Description of the task - Once the line with "- CTC1 (CST" is found in the data, output it and each following line exactly, up to and including the line with "- SLC35D4 (solute", and nothing before or after.

=== Section Start ===

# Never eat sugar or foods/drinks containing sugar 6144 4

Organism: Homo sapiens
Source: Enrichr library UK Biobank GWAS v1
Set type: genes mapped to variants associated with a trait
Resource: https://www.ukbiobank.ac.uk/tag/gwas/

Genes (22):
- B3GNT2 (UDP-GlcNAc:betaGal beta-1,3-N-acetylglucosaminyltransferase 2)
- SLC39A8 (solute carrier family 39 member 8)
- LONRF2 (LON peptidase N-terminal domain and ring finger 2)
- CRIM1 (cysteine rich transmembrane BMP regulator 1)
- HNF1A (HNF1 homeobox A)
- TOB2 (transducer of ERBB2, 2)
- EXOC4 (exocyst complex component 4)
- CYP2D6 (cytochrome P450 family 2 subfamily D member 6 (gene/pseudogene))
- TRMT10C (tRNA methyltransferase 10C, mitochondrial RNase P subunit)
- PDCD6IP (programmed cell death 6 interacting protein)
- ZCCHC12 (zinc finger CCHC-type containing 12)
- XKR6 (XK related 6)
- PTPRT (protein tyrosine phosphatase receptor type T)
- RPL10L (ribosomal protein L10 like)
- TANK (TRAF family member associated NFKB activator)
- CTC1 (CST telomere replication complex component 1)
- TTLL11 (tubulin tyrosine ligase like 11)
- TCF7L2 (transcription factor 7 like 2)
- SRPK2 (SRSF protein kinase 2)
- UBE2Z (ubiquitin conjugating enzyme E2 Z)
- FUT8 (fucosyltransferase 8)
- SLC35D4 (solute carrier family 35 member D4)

=== Section End ===
=== Section Start ===

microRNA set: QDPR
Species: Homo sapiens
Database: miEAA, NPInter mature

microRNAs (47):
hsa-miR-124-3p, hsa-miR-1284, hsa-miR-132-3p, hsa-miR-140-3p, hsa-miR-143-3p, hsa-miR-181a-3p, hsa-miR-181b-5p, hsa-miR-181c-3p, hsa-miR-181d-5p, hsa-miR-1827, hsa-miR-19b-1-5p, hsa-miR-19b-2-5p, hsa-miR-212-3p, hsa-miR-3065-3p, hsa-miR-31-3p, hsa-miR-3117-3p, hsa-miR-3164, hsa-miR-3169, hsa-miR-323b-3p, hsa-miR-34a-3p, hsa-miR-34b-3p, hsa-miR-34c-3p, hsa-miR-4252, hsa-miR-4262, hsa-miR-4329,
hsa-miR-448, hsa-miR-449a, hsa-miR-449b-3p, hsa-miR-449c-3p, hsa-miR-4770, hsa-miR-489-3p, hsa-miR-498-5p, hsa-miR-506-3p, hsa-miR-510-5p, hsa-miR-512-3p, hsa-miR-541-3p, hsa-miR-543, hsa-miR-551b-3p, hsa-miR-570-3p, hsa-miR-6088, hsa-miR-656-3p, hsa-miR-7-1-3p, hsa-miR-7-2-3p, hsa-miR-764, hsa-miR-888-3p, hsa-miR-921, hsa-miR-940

=== Section End ===

Answer to the problem -
- CTC1 (CST telomere replication complex component 1)
- TTLL11 (tubulin tyrosine ligase like 11)
- TCF7L2 (transcription factor 7 like 2)
- SRPK2 (SRSF protein kinase 2)
- UBE2Z (ubiquitin conjugating enzyme E2 Z)
- FUT8 (fucosyltransferase 8)
- SLC35D4 (solute carrier family 35 member D4)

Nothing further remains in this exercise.